• [Activity]: Look through the lines below for the word "dioctadecanoylglycerol", and copy every line that has it.
################
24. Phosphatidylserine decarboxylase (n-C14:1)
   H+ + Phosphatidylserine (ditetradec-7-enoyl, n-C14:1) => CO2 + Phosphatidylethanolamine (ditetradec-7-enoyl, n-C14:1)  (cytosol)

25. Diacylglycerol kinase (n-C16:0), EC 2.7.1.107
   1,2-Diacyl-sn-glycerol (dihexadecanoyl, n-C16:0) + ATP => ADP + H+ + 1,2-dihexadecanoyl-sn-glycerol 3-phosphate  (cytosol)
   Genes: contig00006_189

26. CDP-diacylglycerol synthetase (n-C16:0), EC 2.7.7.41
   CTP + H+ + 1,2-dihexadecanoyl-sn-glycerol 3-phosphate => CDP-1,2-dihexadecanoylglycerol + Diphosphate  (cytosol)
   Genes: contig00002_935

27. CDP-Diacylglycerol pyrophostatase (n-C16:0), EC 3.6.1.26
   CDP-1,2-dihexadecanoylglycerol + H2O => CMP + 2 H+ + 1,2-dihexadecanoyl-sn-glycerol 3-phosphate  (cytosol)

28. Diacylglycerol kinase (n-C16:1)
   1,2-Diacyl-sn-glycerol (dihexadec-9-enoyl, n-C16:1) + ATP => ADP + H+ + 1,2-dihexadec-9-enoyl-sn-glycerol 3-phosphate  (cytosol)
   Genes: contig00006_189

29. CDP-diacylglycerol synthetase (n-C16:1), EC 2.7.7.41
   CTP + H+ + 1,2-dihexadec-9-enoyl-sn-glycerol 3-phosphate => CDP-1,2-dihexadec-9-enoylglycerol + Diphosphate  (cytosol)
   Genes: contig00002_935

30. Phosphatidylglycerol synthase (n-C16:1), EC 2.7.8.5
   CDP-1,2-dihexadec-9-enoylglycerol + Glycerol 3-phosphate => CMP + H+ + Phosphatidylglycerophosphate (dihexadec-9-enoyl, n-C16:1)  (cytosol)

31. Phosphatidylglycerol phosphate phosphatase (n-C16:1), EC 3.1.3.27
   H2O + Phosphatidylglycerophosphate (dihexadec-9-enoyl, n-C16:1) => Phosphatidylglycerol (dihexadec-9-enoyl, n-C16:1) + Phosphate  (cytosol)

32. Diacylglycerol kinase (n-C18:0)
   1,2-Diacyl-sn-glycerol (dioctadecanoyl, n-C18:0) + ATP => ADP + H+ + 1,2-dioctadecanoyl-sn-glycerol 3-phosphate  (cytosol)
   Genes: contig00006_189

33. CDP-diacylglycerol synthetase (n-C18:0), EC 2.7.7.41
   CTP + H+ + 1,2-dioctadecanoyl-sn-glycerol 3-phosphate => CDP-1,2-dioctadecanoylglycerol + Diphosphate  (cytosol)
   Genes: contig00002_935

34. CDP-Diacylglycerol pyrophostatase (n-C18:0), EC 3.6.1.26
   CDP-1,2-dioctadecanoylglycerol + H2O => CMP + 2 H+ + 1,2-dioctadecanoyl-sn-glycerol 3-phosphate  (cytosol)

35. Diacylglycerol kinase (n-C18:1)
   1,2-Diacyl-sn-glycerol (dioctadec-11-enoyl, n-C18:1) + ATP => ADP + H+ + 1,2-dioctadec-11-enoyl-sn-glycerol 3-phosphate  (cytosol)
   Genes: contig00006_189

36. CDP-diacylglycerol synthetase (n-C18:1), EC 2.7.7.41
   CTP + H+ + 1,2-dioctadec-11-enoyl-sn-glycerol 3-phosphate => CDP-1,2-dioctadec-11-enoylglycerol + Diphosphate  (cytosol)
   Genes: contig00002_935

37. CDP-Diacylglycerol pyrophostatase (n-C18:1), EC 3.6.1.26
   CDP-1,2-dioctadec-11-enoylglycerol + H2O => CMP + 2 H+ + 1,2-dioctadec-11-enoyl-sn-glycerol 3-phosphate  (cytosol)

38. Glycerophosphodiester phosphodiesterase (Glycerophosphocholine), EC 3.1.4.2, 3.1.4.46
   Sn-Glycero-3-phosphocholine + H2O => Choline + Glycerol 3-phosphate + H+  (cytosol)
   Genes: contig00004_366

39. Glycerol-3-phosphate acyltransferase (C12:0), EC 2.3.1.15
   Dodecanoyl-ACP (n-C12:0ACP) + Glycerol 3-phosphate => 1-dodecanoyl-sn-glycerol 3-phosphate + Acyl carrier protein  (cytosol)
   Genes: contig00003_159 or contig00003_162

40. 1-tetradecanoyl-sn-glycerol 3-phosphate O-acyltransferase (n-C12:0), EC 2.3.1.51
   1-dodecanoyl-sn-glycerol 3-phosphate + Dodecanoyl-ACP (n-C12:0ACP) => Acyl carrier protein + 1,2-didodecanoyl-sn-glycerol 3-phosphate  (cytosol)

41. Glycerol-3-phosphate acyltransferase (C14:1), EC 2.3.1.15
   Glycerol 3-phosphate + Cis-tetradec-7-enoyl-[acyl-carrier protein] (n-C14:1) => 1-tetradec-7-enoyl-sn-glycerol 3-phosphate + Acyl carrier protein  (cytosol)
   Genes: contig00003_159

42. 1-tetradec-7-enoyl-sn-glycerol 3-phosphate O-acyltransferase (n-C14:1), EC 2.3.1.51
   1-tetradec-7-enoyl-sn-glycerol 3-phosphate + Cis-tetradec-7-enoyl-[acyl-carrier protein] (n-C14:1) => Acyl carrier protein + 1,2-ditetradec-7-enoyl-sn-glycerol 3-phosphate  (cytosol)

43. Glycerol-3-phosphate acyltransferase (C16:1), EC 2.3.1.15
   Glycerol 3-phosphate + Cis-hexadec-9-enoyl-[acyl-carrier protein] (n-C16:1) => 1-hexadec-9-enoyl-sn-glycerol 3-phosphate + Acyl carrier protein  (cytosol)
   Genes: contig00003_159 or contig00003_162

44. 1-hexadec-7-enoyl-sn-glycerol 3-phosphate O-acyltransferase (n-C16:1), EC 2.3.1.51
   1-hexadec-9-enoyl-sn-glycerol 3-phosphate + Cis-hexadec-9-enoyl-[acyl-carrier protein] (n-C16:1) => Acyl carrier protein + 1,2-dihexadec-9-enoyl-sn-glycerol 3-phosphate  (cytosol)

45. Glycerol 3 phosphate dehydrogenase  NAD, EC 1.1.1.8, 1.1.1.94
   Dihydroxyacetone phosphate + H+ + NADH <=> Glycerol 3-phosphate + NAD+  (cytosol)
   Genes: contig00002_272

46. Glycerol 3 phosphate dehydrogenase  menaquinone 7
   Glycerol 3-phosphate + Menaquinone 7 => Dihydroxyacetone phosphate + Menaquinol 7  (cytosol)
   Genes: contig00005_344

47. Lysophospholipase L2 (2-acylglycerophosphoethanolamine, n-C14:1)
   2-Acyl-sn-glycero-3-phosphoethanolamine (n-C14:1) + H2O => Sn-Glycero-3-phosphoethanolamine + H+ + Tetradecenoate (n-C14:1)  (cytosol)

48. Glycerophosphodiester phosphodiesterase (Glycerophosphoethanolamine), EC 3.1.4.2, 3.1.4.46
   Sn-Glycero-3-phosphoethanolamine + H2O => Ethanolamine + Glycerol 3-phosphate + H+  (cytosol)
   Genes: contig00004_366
################
• [Problem solution]:
   CTP + H+ + 1,2-dioctadecanoyl-sn-glycerol 3-phosphate => CDP-1,2-dioctadecanoylglycerol + Diphosphate  (cytosol)
   CDP-1,2-dioctadecanoylglycerol + H2O => CMP + 2 H+ + 1,2-dioctadecanoyl-sn-glycerol 3-phosphate  (cytosol)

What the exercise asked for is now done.